The Nifty India Defense Index was trading down 1.13 per cent at 8,309.25 around 1 pm on Wednesday, with 15 of 18 constituents in the red. Bharat Electronics (BEL) fell 1.56 per cent to ₹456.10, Hindustan Aeronautics (HAL) dropped 0.97 per cent to ₹4,001, and Bharat Dynamics (BDL) declined 1.75 per cent to ₹1,360.20. The index has shed nearly 885 points from its 52-week high of 9,195.15, though it remains up 48.15 per cent over the past year.
The broad-based decline came despite a bullish sector note published Monday by Motilal Oswal, which maintained Buy ratings on BEL (target ₹520), HAL (target ₹5,500), BDL (target ₹1,800), and Astra Microwave (target ₹1,150).
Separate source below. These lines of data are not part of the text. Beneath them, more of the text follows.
# aminoacyl-tRNA ligase activity

Organism: Pseudomonas aeruginosa PAO1
Source: Gene Ontology annotations
Aspect: molecular function
Evidence codes: IEA electronic annotation

Catalysis of the formation of aminoacyl-tRNA from ATP, amino acid, and tRNA with the release of diphosphate and AMP.

Genes annotated directly: enables, IEA (20):
alaS, argS, aspS, cysS, glnS, gltX, ileS, leuS, lysS, metG, PA2106, PA4724, pheS, proS, serS, thrS, trpS, tyrS1, tyrS2, valS

Further genes annotated to more specific terms (6):
PA4939 glyS glyQ pheT PA4181 hisS

Identifier: GO:0004812
Synonyms: aminoacyl-tRNA synthetase activity
Parent terms: is a ligase activity, forming carbon-oxygen bonds; is a catalytic activity, acting on a tRNA
Child terms with annotated genes: alanine-tRNA ligase activity (2); arginine-tRNA ligase activity (2); aspartate-tRNA ligase activity (1); cysteine-tRNA ligase activity (1); glutamate-tRNA ligase activity (2); glutamine-tRNA ligase activity (1); glycine-tRNA ligase activity (2); histidine-tRNA ligase activity (2); isoleucine-tRNA ligase activity (1); leucine-tRNA ligase activity (1); lysine-tRNA ligase activity (1); methionine-tRNA ligase activity (1); phenylalanine-tRNA ligase activity (3); proline-tRNA ligase activity (1); serine-tRNA ligase activity (1); threonine-tRNA ligase activity (1); tryptophan-tRNA ligase activity (1); tyrosine-tRNA ligase activity (2); valine-tRNA ligase activity (1); aspartate-tRNA(Asn) ligase activity (1)
# dorsolateral IC periaqueductal gray

Organism: Mus musculus
Source: Enrichr library Allen Brain Atlas
Set type: genes expressed above or below the brain average in a brain structure
Resource: http://www.brain-map.org/

Up-regulated or higher (301):
Krt39, Disp1, Ms4a5, Slc12a5, Acrv1, Tcf7l2, Atxn1, Col11a1, Lgi3, C19ORF40, Dpep3, Plscr5, Wnt3, Gsto2, Susd2, Hsf4, ZNF398, Rgs17, Mthfs, Anapc13, Tmem132c, Bnc2, Pla2g4f, Kat8, Dnajc27,
Klhl1, Sema4d, Ifna4, Cdca5, Crygc, Atf7, Calcrl, En1, Irx1, Gpatch1, Gtpbp8, Zfhx3, Tsga10, Crebl2, Adgrf1, Wnt2, Sntn, Mill2, Ccdc17, Lilrb4a, Scarf2, Trim10, Dnmt3l, Cep192, Sp1,
Rnd1, ZNF226, Pdcl2, Pcdhb16, Ube2e1, Slc26a1, Gkap1, Mecom, Angpt4, Nek3, Fbxo3, Sema3b, Plcxd3, Lrrc61, Setx, Lin28b, Stx16, Zfp426, Pcdhga2, Zic5, Slc2a2, Otoa, ZNF688, Disp2, Kcnk5,
1700024G13Rik, Heatr5a, Ebi3, Khdrbs2, Pum1, Zfp503, Tfap2d, Trim7, Mzf1, Plk5, Fn3k, Dpy19l2, Zbtb7a, Spag5, Pou4f1, Rxrg, Nol7, Doc2a, Hoxa9, Rnh1, Krt16, Pcdh18, Rasgrf2, Rarres2, Acbd7,
Rbl2, Gabrg2, Aldh1l1, Specc1, Hs6st2, Mrpl3, Sfxn4, Cbln3, Mab21l1, Vwa5b2, Itpr3, Ibsp, Ppil6, Ltbp3, Fbxl8, Lmf1, Lypd6b, Kcnh8, Ddo, CYP2J2, Sema3f, Col16a1, Tmem212, Dgcr2, S100a13,
Sfrp4, Ttc21a, Tmem154, Wdr73, Ly6g6d, Rnase11, Cldn7, C8ORF76, Gkn2, Xrra1, Sema6a, Ttc16, Fam120c, Krt81, Uap1l1, Sdad1, Atp13a2, Tiparp, Tlcd2, Tmem39a, Gpatch2, Capza3, Map4k2, Sema4g, Arhgap5,
Zpbp, Nodal, Pla2g12a, Tulp3, Ccl28, Rxfp3, Cdh24, Ttll10, Hpf1, Klhl6, Gng13, Nrk, Ccl1, Hjurp, Mpl, Vldlr, Casp9, Dzip3, Rtkn2, Bpi, Poglut1, Tnfaip8, Rasef, Glra3, C10ORF82,
Tcfl5, MGC50722, Prdm16, Il33, Pcsk6, Pelo, Ttn, Nova1, Brd1, Col15a1, Cul4b, Aldh1a3, Cubn, Slc17a6, Il7r, Nup35, Neto2, Slc10a2, Pigh, Cgref1, Gxylt1, Ubqln2, Ppil4, Vamp1, Akap7,
Npm3, Mtus2, Foxf2, Lrrc3c, Batf, Gpc5, Cdc25c, Pawr, Vamp4, TRIM6-TRIM34, Ttf2, TAS2R4, Slc1a6, Il7, Paqr6, Ephb1, Epha8, Cyth3, Shroom2, Styxl2, Slc6a11, ZNF558, Slc8a3, Cachd1, Ccdc97,
Agr3, Nbas, Ahctf1, L3mbtl4, Ptprm, Pip5kl1, Mcub, Efhc1, Asgr2, Pdk3, Fibin, Ap1s2, Npas1, C4ORF46, Psmb9, Arrb2, Srpk3, Sncg, C19ORF66, Pcca, Plac8l1, ZNF358, Taf15, Trim21, Icmt,
Isl2, Sema7a, Agrn, Dand5, Peg3, Rwdd2a, Ceacam19, Cd83, Or10q1, Atxn7l1, Foxi3, Cygb, Plcxd2, Rgs9bp, Cartpt, Med12l, Lrrc23, Cdkl1, Asl, Tmem177, Nphs1, Corin, Npnt, Ikzf5, Trim66,
Lef1, Or56a4, Lingo4, Fam162b, Hmgcll1, Slc10a6, Tmem121, Miox, Hoxd9, Naxe, Fam3b, Vsig10l, Adh4, Cbfb, Vamp5, Marchf11, Trpv6, Mier1, Lrrc36, Lrrtm2, Ogfod1, Nr2f2, Plxna1, Gabpa, Rps8,
Ugt2a2

Down-regulated or lower (300):
Abhd5, Accs, ACSM2A, Adgra2, Adh7, Adi1, Amdhd2, Ap4m1, Appbp2, Arf6, Arhgap22, Arhgap24, Arhgap25, Armc7, Bnc1, Atp11b, Atp6v0a4, Avpi1, B3galnt1, B3gnt8, Bcl7c, Bcr, Bhlha15, Bik, C11ORF24,
C19ORF47, C1ORF35, C1ORF54, C1qtnf6, C1qtnf7, C2, C2ORF88, C3ORF70, C8ORF4, Camk1g, Carm1, Ccdc54, Cchcr1, Cd5, Ces4a, Chac2, Chchd5, Chchd6, Chtf18, Ciao3, Cinp, Cisd3, Cldn6, Cmpk1, Cmtm8,
Cntd1, Cog2, Col5a2, Comt, Coq4, Coro1a, Cox10, Creb1, Cstf2t, Ctsk, Cxcl10, Cybrd1, CYP3A5, CYP3A7, DAZ2, Dcxr, Ddah2, Ddit4l, Dhx30, Dhx40, Dnaja4, Dppa4, Dpyd, Dtna, Duoxa1,
Dync1li1, Eaf2, Ech1, Efhd1, Efl1, Egfl6, Egln2, Eif2s1, Eif3b, Eif6, Emcn, Ermap, Esm1, Exosc6, F2, F9, Fam53a, Fap, Farp2, Fbxo42, Fbxo8, Fezf1, Fgd2, Fgf3, Fgl1,
Fhl2, Fktn, FLJ22184, Fmo1, Gask1a, Gba2, Gbp4, Gbp7, Gcnt2, Gnao1, Gpn2, Grhl1, Gstk1, Gstm4, Gtf3c5, H2bc7, Habp2, Hinfp, Hormad1, Hrh1, Hsd17b1, Hsd17b12, Hsd17b6, Hsd3b7, Hspb3,
Ikzf3, Il18, Il1a, Il27ra, Il6ra, Inmt, Iqce, Islr, Izumo1, Jmjd8, Jund, Kera, Kmo, Kmt5c, Kng1, Krcc1, Krt7, L3mbtl3, Lancl2, Larp1, Lclat1, Lipf, Lmbrd1, Lmo7, Lpar3,
Lrrc14, Lrrc58, Lyl1, Lyrm2, Mageb16, Magt1, Gck, Matn1, Matn4, Mcee, Mchr1, Mgat4a, Mmp19, Mmp21, Mms22l, Mnd1, Morc1, Mpped2, Mrps12, Mstn, Mtr, Myh4, Myo1c, Nab1, Nat8,
Ncstn, Necap2, Nfu1, Nipsnap3a, Nmt2, Nop16, Nr2f1, Nsmce1, Nt5dc2, Ntsr1, Oma1, Otop3, Pafah2, Pan3, Pax8, Pcgf6, Pdzrn3, Pgd, Phf23, Phospho2, Pkn2, Pkp1, Pla2g15, Plbd1, Pnma3,
Pnpla1, Rbp4, Polr3e, Ppat, Ppfia2, Prmt6, Proz, Prr11, Prrx1, Prss23, Rab27a, Rab3b, Ramp3, Rars2, Rasgrp4, Rbm4b, Rbp3, Rc3h1, Retreg1, Rexo2, Rfc4, Rfesd, Rhebl1, Rilpl2, Rin2,
Rnaseh2b, Rnf167, Rnf2, Rnps1, Rpa3, Rpap2, Rpl18a, Rps6kl1, Rrp36, Sav1, Scara5, Sdcbp2, Sdk1, Sec16b, Sec31b, Seh1l, Serpinc1, Sh3kbp1, Sirt3, Sirt5, Slamf6, Slc30a4, Slc45a2, Slc46a3, Slc68a1,
Smoc2, Smyd4, Snx11, Socs6, Xdh, Spaca1, Spata2l, Stc1, Stk4, Sult1c2, Tada2a, Taf4b, Tgfbrap1, Thoc1, Thop1, Tmem114, Tmem185b, Tmem196, Tmem39b, Tmem79, Tmem9b, Tnfrsf19, Tomm6, Top3b, Tpp1,
Trh, Tssk3, Ttl, Twf2, Ube2f, Uevld, Ufsp1, UGT1A3, Uqcrq, Vill, Vps13c, Vps16, Vps37c, Vrk2, Vwa5b1, Yap1, Zbed3, Zc3h8, Zdhhc4, Zfp296, Zfp691, Zmat5, ZNF208, ZNF7, Zswim1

Astra Microwave was among the few gainers on the day, up 0.93 per cent to ₹1,041.
The brokerage cited escalating West Asia tensions as a potential catalyst for higher global defense spending, noting that the region accounted for 26 per cent of global arms imports in FY25. It also flagged India’s Union Budget defense capital outlay increase of 18 per cent year-on-year to ₹2.2 trillion in FY27, and over ₹7 trillion worth of Acceptance of Necessity approvals cleared so far in FY26.
Motilal Oswal projected India’s total defense production to reach ₹3 trillion by FY29-30, roughly double FY25 levels, with exports targeting ₹500 billion over the same period.
On the supply side, the report flagged a key risk: India sources nearly half of its air defense and sensor imports from Israel, raising concerns about component availability if the West Asia conflict prolongs.
Dynamatic Technologies was the worst performer in the index, falling 4.33 per cent, followed by MTAR Technologies down 2.38 per cent and Unimech Aerospace off 1.98 per cent. Cyient DLM led gains at 4.38 per cent, followed by BEML at 1.51 per cent.